# sphingolipid transfer activity

Organism: Canis lupus familiaris
Source: Gene Ontology annotations
Aspect: molecular function
Evidence codes: IEA electronic annotation

Removes a sphingolipid from a membrane or a monolayer lipid particle, transports it through the aqueous phase while protected in a hydrophobic pocket, and brings it to an acceptor membrane or lipid particle.

Genes annotated directly (1):
- PLEKHA8 (pleckstrin homology domain containing A8): enables, IEA

Further genes annotated to more specific terms (9):
CPTP GLTP GLTPD2 MTTP PHETA1 PHETA2 PLEKHA3 PLEKHJ1 PLTP

Identifier: GO:0120016
Parent terms: is a lipid transfer activity
Child terms with annotated genes: ceramide transfer activity (10)
HOXA1 (homeobox A1)
Homo sapiens, GTRD 20.06

Method: at least one ChIP-seq meta-cluster of the factor in the promoter, -1000 to +100 bp from the transcription start site

Bound genes (1323):
LRRC23, SLF1, MIR5687, TK2, ING1, BDP1, AC005280.1, EIF2S2, RXRB, ENSG00000212127, EDEM2, KATNBL1, BTBD19, ANKRD26, ADNP, ENSG00000261886, ING4, ALDH3A1, MIF, DNAJB11, ASCC1, AIMP2, ADSL, HAX1, TSEN2,
TAF13, CENPQ, WARS2-AS1, DNAH2, ALG10, GLOD4, QTRT2, TTC1, COX17, MIR4320, NBAS, VCF1, MAP4, CBX1, STXBP3, ENSG00000231154, SDHA, ZNF497, ENSG00000244619, CWC25, SEC61A1, SYAP1, CCDC86, REEP4, RNF38,
GZF1, AC133552.5, ZFYVE26, RPS15A, NAT10, PGS1, STEAP2, RUVBL2, SPG11, AL008635.1, AKTIP, ENSG00000235645, CAPZA2, GPATCH8, ZNF302, PRORSD1P, CKLF, ENSG00000257921, ZNF426-DT, YTHDF3, ATP9B, SLC52A3, ATAD3A, RSU1, ENSG00000251209,
MRPL24, ST20-MTHFS, METTL25B, SELENOI, NDUFC2-KCTD14, RNF141, TNFAIP1, ENSG00000252211, EEF1A1P23, CCDC191, METTL25, AC022509.3, PRR4, SLC39A7, NFIA-AS1, RPL5, RPN1, MTNAP1, ZNF200, ENSG00000268230, RPL21, SPOUT1, NUP153, METTL26, HSD17B1-AS1,
AHI1, CD72, EEF1A1, CKS1B, ANKS1A, AC026191.1, NOB1, ESF1, DYNC2I1, DMXL2, C1orf21, XAB2, NBPF3, ZNF324, GFM1, AC025262.1, LINC01431, NUBPL, POLG, RAB1B, CISD1, DERL2, CHMP4B, RN7SL181P, TLDC2,
THUMPD1, EXOSC9, ENSG00000249898, CPSF4, DENND6B, AC125494.1, AP001363.2, MMADHC-DT, LRRC57, CFDP1, PSMB9, AIRIM, RPS6, TUBB, ZDHHC6, DUS2, ACP1, LTN1, YWHAQ, TBCCD1, DCAF1, CATIP-AS1, ADAT1, KIF3A, MOCS2-DT,
NARS1, TRPT1, ZAR1L, TMEM216, EWSAT1, SPATS2, CTNNBL1, ID2-AS1, FBXL9P, PIGG, ENSG00000169093, NOL10, TMEM230, LRRC1, AP5Z1, METTL4, ZCCHC9, MLH3, LOC105370532, CDK11B, WDR89, HYCC1, RAB11A, SRGAP3, LINC02366,
RBM6, PROSER3, MAGOH-DT, HPS5, NXT1, ACP6, RANGAP1, PPIL4, TM4SF1, ENSG00000267059, COA3, CCDC15, FADD, MAGOH, VTI1A, ZNF589, ADAP1, PSME3, CCNH, PARP2, ARL6IP6, SMG9, ENSG00000275294, ALKBH2, ZNF79,
METTL14, DMAP1, RANBP3, MMUT, PICK1, SPATA2, MRPL38, S100A16, F2RL1, NR4A1, CDC73, ZNF106, PLEKHA8P1, SHC1, ENSG00000255234, SMG8, IST1, ALG10B, PARP12, ROPN1L, PLEKHJ1, PIGB, RANBP3-DT, FIGNL1, GPALPP1,
SRSF5, HEMK2, UQCR11, PPAN, SLC25A37, RNU7-27P, ZNF614, BECN1, FASTKD4, AP1M1, PPP4R3B, HOMER1, PTPRO, ZNF580, DSE, ASAH2B, HP1BP3, RTCA, ENSG00000223473, WHR1, MTMR11, IFT27, ZFAND2A, KIF9, MIR5087,
TMEM14A, IFT20, TMEM39A, ENSG00000271714, PATL1, CLRN3, RBBP5, ENSG00000224647, PIGF, KIAA0319L, FAF1, LNPEP, NSUN4, ZMPSTE24, TDG, CCT4, HEXIM2, MAIP1, SIRT6, EIF1AY, OPA1, CENPO, MIR4512, PCNX3, PSTK,
AL162171.1, ENSG00000262633, CD55, RC3H1, SNAPC5, PIGO, PET100, LINC03014, CEMP1, RPL28, AHI1-DT, RNF213-AS1, SLC11A2, TAF11, ERI2, HDAC6, MRPL32, EEF1AKMT1, NDUFV1-DT, BCKDHB, DDX6, CNTD1, SERINC1, SNX8, KLHL28,
ENPP3, CATSPERD, PRH1, PHLDA1, ST7L, ZNF217, ENSG00000224616, YJU2B, AC083880.1, MATCAP2, CEP44, NTAN1, DNAJB12, RPA2, ENSG00000240050, PRKG2-AS1, NDUFAF7, SPRY1, CACTIN, MAN2A1, CIDECP1, FAAP100, SKIC8, ENSG00000227959, HSPE1-MOB4,
FAU, HUWE1, RPSA, PSMF1, UTP25, DHX29, ENSG00000261071, PUS1, IK, VRK2, RPS3, EMG1-1, LINC01623, CASP9, RESF1, NKAPP1, DTX3L, VPS18, C10orf88B, TMEM208, BOD1, CCT7, ETF1, PTCD1, NGDN,
E2F6, PCCB, SNX1, ERCC3, FRS2, LGALSL, COPS8-DT, GPKOW, TP53BP1, MRPL36, STAT4-AS1, AL049780.2, ZSCAN5A, AC025766.1, TARS2, YIPF5, MEAK7, GTF2H3, FBXO8, DHDDS, DRC3, IKBIP, ENSG00000254929, NOL7, SMG5,
PHF12, NOP56, RPS18, ENDOV, TMEM143, UGP2, FNIP1, AL034428.1, ENSG00000276089, UQCC4, C1orf226, BCL2L2, CDK8, ECSIT, GPRC5C, C10orf88, ENSG00000245958, CCDC90B, GGCX, NAGA, CCT2, ENSG00000230658, POLG-DT, LDHA, SMPD4,
LOC107984643, SLC38A2, ENSG00000280367, SPAST, AREL1, NOP9, LOC100289230, ERCC2, ANKRD17, PSMA2, HDGF, AC009961.1, LARP1, MED18, RAD18, AC015871.4, SLC25A16, DZANK1, PYCR2, CDK5RAP1, GBF1, ENSG00000275198, MAP3K13, ENSG00000228274, KDM4B,
TMEM115, TOM1L2, SPSB3, PRPF40A, CCND2, SETDB1, NSMCE3, RPS29, CENPH, SMARCA4, SLC39A1, NUP42, GUCD1, AP002433.1, STAT1, SAAL1, ARMC5, NUBP2, TCAIM, MVK, SF3B5, KRABD2, FBXW9, PDCD2L, MOCS2,
LOC101927702, CEP57L1, ZFAND2A-DT, CHORDC1, PCBP1, RAPGEF6, ENSG00000236021, KLC4, ALDH18A1, CHMP7, AC007250.1, PSMB7, ADGRF3, ZNF426, ENSG00000279584, ISY1, PANK2, TXLNG, ENSG00000259060, NPRL3, HIRIP3, RPS6KB2, IFNAR1, TMEM11, ENSG00000279114,
GNAI3, TM9SF4, PIMREG, PNISR, CDCA8, BET1, ZNF692-DT, NAGK, ENSG00000269054, RMDN3, ATP13A4, ENSG00000246889, PHF20L1, ENSA, BRMS1, TAF12, FTSJ3, CHLSN, SLC26A2, CXXC1, CARS2, IFT122, DENR, ENSG00000259943, SLC9A6,
ATG101, TTC14, SLC25A44, ZNF692, MTREX, RPS28, ZNF184, PTPN11, C1orf74, TCF25, DDX55, NUFIP1, DXO, STK32C, FUZ, NSA2, LINC03011, NMT1, TMEM198B, FANCD2, UQCRC1, MTG2, SKIC2, EIF3F, POP4,
NEAT1, ABHD16A, TXLNA, ENSG00000268400, SRD5A1, ENSG00000260778, PINX1, MOK, SSB, ENSG00000249085, TUBGCP6, SDCBP2, CFAP206, CCDC59, UBXN4, ENSG00000258999, PCBP1-AS1, SNHG10, PUM3, SEPTIN7P2, PPM1A, CDK2AP2, ZNF337-AS1, HARS2, TSR1,
MFN2, REXO5, ZSCAN32, HAUS2, HSPA13, ENSG00000256646, LINC00857, SAFB, SAMD4B, GATC, CYSRT1, ZNF133, FLOT1, RANBP1, CCDC163, SNAP23, DYM, TSLIG2, CERS5, TMEM170A, ALAD, ENSG00000239969, TSN, ATG5, DRC10,
DCUN1D4, SNORD15A, HMBOX1, TRIAP1, SEPTIN2, STK40, NKTR, XPNPEP3, MORN4, ATP6V0E1, ANO6, EEF1AKMT3, POM121, TTC13, SNORD46, CCDC150, MORF4L2, CTDP1, TMEM79, ENSG00000255992, CENPW, MMADHC, MIR3913-1, ZNF425, CAPZA1,
CFAP410, XPC, GTF2E1, ENSG00000270673, LINC00513, TIMM10B, TMUB1, PMS2, HARS1, FHL1P1, POGLUT1, GTF2H1, VCPKMT, LIPT2-AS1, THUMPD3, INTS9, MTHFSD, NDUFA12, TNFSF10, PFAS, SF3A2, ADRM1, ZNRD2, MICAL3, SEC24D,
PARS2, ENSG00000280440, ENSG00000247324, SFSWAP, COPA, ENSG00000263917, SLC25A3, THAP7, ADAMTS7P4, DCDC1, ENSG00000228293, FAM151B-DT, CTTN, HAUS5-DT, DYNLT4, ZNF805, IARS1, ENSG00000224043, BNIP2, PRKAR1A, CCDC127, ZFAND3-DT, NACA, CRIPT, NUP155,
ARV1, ENSG00000200084, TOM1, THAP7-AS1, ENSG00000119812, MRPS9, TBCB, MKS1, GCC1, MIR4258, HSD17B4, BOLA1, MRFAP1L2, FANCL, H1-9P, SIX5, SPTLC1, MRPS21, CCDC174, ENSG00000203441, AC134349.1, MROH7-TTC4, EHHADH, DST, C4orf36,
RPS8, ACOX3, RAD23A, H2AZ2-DT, TRMT2A, SH3YL1, IQCN, MED4, UBAP1, ENSG00000277653, MAN1B1, ENSG00000261717, TOGARAM1, LRRC40, AC012313.9, MIR3912, RALBP1, RABGAP1L, MAP3K11, SEC62, MRPL2, CDKN2C, ZFAND3, NRDC, ACAT2,
ZNF444, COX19, ENSG00000261832, APAF1, ISY1-RAB43, MAN2C1, ENSG00000272556, ENSG00000253695, FAM13A, NDUFC2, ZNF3, ENSG00000272273, CFAP68, MCRIP2, CREB3L4, UBN2, RFX2, LONP1, SRA1, ANAPC16, SAC3D1, G3BP2, FCSK, MYPOP, WARS2,
ITPA, HSPB6, ACLY, XRCC1, NIPA1, SAP18, ENSG00000257839, FO704657.1, MIR4453HG, ENSG00000257155, ACSL1, SRSF11, RLIG1, PIGO-AS1, LRRC27, MRPL19, EIF3B, EIF2B1, STAT3, SPATA7, MRM3, TMEM52, IRAK1BP1, OXNAD1, LATS1,
NDUFAF5, ZSCAN5A-AS1, C1D, SYT8, ILF2, MTG1, PARP9, NXF1, CDCA2, MGST2, MIR4727, NDC80, SAP30BP, MIR5091, DPH3, TRMT61B, GTF2IP12, AC007881.3, ENSG00000227775, ENSG00000105793, RAD23B, MRPL45, GSK3B, ZNF584, CEBPZ,
PDSS2, VAPA, NCDN, WDR74, PPAN-P2RY11, HDLBP, PTPN21, TRAF4, GPATCH4, MIS18A, C12orf76, CD320, SNRPB2, HMGCR, TM9SF2, WDR5B, FZD1, TMEM106B, GORASP2, PRKRIP1, PRCC, METTL1, SEC23B, DLEU2, AC090607.5,
IFT172, EIF3M, ENSG00000167774, UXT, ENSG00000254762, GNS, AFF1, ENSG00000226580, SFN, AIMP1, AC010761.2, RNPS1, MARCHF3, EFNA1, ENO1, HSPD1, CANX, SYNGR4, PAIP1, WSB2, VPS52, DAB1, OTUD6B, ENSG00000164053, SPINT1-AS1,
PHB2, FDXR, SRSF9, TBL3, KCNK5, AC114271.1, CKMT2-AS1, MZT2B, MAP3K5, VPS51, RABL3, SNORD55, FBXO38, CHCHD3, RECQL5, UQCC6, CIC, NPDC1, ESPL1, CENPT, ACTR8, RFT1, TM4SF4, UBE2I, CALU,
USP48, SPEF1, TMED10, DNAJC14, SHPRH, RNU6-92P, ENSG00000252850, ENSG00000277602, COQ6, METTL14-DT, PSMD8, GFM2, TRIB1, ENSG00000272645, THRAP3, KHSRP, TNPO2, CHD1, NFKBIB, CCT6B, ENSG00000196605, BOD1L1, ZNF721, GAK, HNRNPL,
LINC02482, CCDC12, KITLG, CACUL1, IDH3B, SRRM5, AC135178.4, GPRC5D-AS1, ENSG00000279329, TDP2, PSMC5, POLR2I, NPM1, FDXACB1, COMMD1, MMACHC, GINS1, AC022201.2, ANKRD24, ENSG00000224505, TTLL5, EXD1, PDE4D, OTUD6B-AS1, MCM6,
SRP68, ENSG00000227702, ACTR2, COX20, RNVU1-21, UTP15, RAB14, CTTNBP2NL, CPAP, ZNF317, LSM5, SECISBP2, DCTPP1, PEX12, KIF2A, TUBGCP3, AL592166.1, RBM25, AL662844.4, FAM24B, RPL13P5, PACRGL, SUPT3H, CLDN12, PNLIPRP1,
LINC02920, CNOT1, AC104187.1, SNF8, ZNF341-AS1, PIGBOS1, CIAO2A, WDR37, EMC3, FAM228B, NAE1, NUDT22, CCNT2, CDON, MET, ARL6, PDCD6IP, AC012358.3, TRIM47, PIPOX, ANLN, EMC7, USP38, AP3D1, ARL1,
PGBD4, MRTFA, TLL2, VPS35L, NDUFA7, SLC27A5, B3GALNT2, PCLAF, FLAD1, CFAP69, NDUFV1, PRPF6, MTFR2, RPL24, KCTD16, GSK3B-DT, HAUS5, TYK2, CEP20, ENSG00000283590, MEST, NUP214, RNF186-AS1, IPO11, FBXL18,
ATG4B, NDOR1, ASXL1, ENSG00000255254, THEM4, TM4SF1-AS1, RHOA, ENSG00000223478, LINC01347, AC017104.3, CLP1, GOLGA1, RPPH1, TMEM11-DT, SLC25A53, SEMA4B, LOC124900339, VTI1B, RPS6KB1, MRPL49, ARAP1, PPP2R5B, ATG14, IFT70A, ZNF830,
ENSG00000282836, BCL2L2-PABPN1, MSRB1, NDUFS3, SNX10-AS1, NAPB, KLHL7, LRRC59, MAGOHB, STYK1, TMEM126A, SLC38A2-AS1, TBC1D19, IFRD1, DHRS1, ENSG00000273345, UBE2C, FAM220A, RHBDD1, FAM222B, MED27, ENSG00000280187, AC009097.4, APTX, TRIP4,
FXR2, SNRPD3, CCNT1, TTC14-DT, AC006238.1, RALGAPA2, UBE4A, UPP1, KIFBP, ENSG00000273217, XPO1, AL451042.1, AC134772.1, MBD4, COQ4, KBTBD4, MED23, ENSG00000277599, ENSG00000268061, MAPKAP1, AC068473.5, IRAG1-AS1, PABPN1, ZNF174, AGPAT5,
ERG28, SLC4A1AP, TRUB2, ENSG00000266036, PIH1D1, NEDD4L, MYO15B, FLJ30679, AL031665.2, THAP11, ENSG00000278144, STARD10, TAP1, DCAKD, KPTN, NEK9, KLHL18, H4C1, ENSG00000229539, NKIRAS1, MTIF2, UBE2D3, ZNHIT6, EMC4, ENSG00000278050,
HIGD2B, PTRHD1, FAF2, ARFIP2, ZNF23, ADPGK, CDK11A, TPCN1, LAMTOR5-AS1, PROCR, ABHD10, GOSR2, PRMT3, SESN1, SLC35A1, PHB1, RN7SL1, UBE2B, ASNSD1, EID2B, CDC7, TRAPPC14, ZNF821, LTO1, REXO4,
UQCRC2, LMNB1, POLD3, SIRT2, CYP4F12, RAB27A, GAS2L3, AP005432.2, SRI, USP20, DNAH6, CCDC7, ERLIN2, AP1G1, SH3RF2, ENSG00000260774, AL139099.4, MAN1B1-DT, ENSG00000282827, FCF1, TMEM131, SNORA21, ACOT13, SOD2, VAMP8,
SEPTIN7P13, RBM42, C9orf78, BLOC1S4, GPAM, ISG20L2, TBCK, SNORD84, TTC16, TRMT10C, RAVER1, RPS6KA1, ACAT1, KCTD9, PDCD7, ATG16L1, SLC25A48, ANKRD17-DT, ABCF2, DDX39B-AS1, NEURL4, CLN3, TNPO1, STEEP1, ENSG00000271002,
LTV1, CKLF-CMTM1, GLRX5, NRIP1, ITSN1, RAB5IF, DMRT2, ADGRE5, IRGQ, IFRD2, TIPARP, N4BP2L2, TOP1, DIAPH1, RBM12, ANKRA2, TFIP11-DT, LMNB1-DT, ZC3H15, MAP2K3, KLHDC4, AL137856.1, AC116351.2, HSPE1, SUPT7L,
SLPI, HCG27, TMEM214, CDKL3, CARD8, TIMM44, RRS1-DT, COPS8, FBXW7, PTRH1, POLR3F, SRSF6, PKIB, EHD1, DAP3, RAB11FIP3, CMTR1, GPN2, ENSG00000230337, ENSG00000180385, COP1, ID2, PPP1R12B, STEAP2-AS1, RNASE11,
ZNF14, TOMM22, NDUFA2, SCO2, RPL15, EPS8, CAAP1, LINC03015, MALSU1, OMA1, MIS12, NCSTN, NELFE, WDR35-DT, AC011445.2, RNF216, MYO10, BBS4, CDKN2D, WDR75, TMEM175, PRKCI, TEDC1, LUC7L2, WASF2,
MRPS17, PABIR3, AC024651.2, ZNF169, RABGAP1L-DT, AL592295.4, PKNOX1, AL691403.2, CCAR2, WDR5B-DT, PATL1-DT, SEC11C, ALDH3A2, WDR18, PURA, RPL23AP79, RPL23, SUPT16H, MRPS34, RN7SL832P, LINC00886, ATP5MG, DSTYK, CHP1, ZNF581,
ENSG00000247199, LAMTOR5, ADHFE1, TUBD1, CDK13, ENSG00000229388, MROH7, CCNI, GPR107, NSUN2, PDXDC1, IGSF9, SCFD1, KNL1, GUSBP11, TRAM1, CRYZL1, GYS1, SLCO4A1, ST13, LGR5, TMEM222, WDR35, INO80E, TFIP11,
ENSG00000269646, NFX1, LOC124900193, ZDHHC12, DUT, SCAF1, ENSG00000246560, KCTD2, ENSG00000250600, ENSG00000271849, MIRLET7IHG, ENSG00000260404, FBXO4, AP000347.2, CPNE1, DNAJC16, COX7C, TMEM203, AC022509.4, DNAJC24, SAFB2, ERCC8, ENSG00000278952, ZNF576, TYW5,
EMG1, ENSG00000280265, BRCA2, YY1AP1, RSBN1, KIAA0825, MRPS27, RRP15, ZNHIT2, SPINT1, SGSM2, RPL13, RLF, HS3ST3B1, TSPYL1, THAP4, ABCG2, METTL3, ZNF26, DDX39B, LACTB2-AS1, GTF2IRD1P1, ALDH1A2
::::
*INSTRUCTIONS TO FOLLOW*:
Check each line in the records above for the word "from". Return those that have it.

*PROBLEM SOLUTION*:
Removes a sphingolipid from a membrane or a monolayer lipid particle, transports it through the aqueous phase while protected in a hydrophobic pocket, and brings it to an acceptor membrane or lipid particle.
Method: at least one ChIP-seq meta-cluster of the factor in the promoter, -1000 to +100 bp from the transcription start site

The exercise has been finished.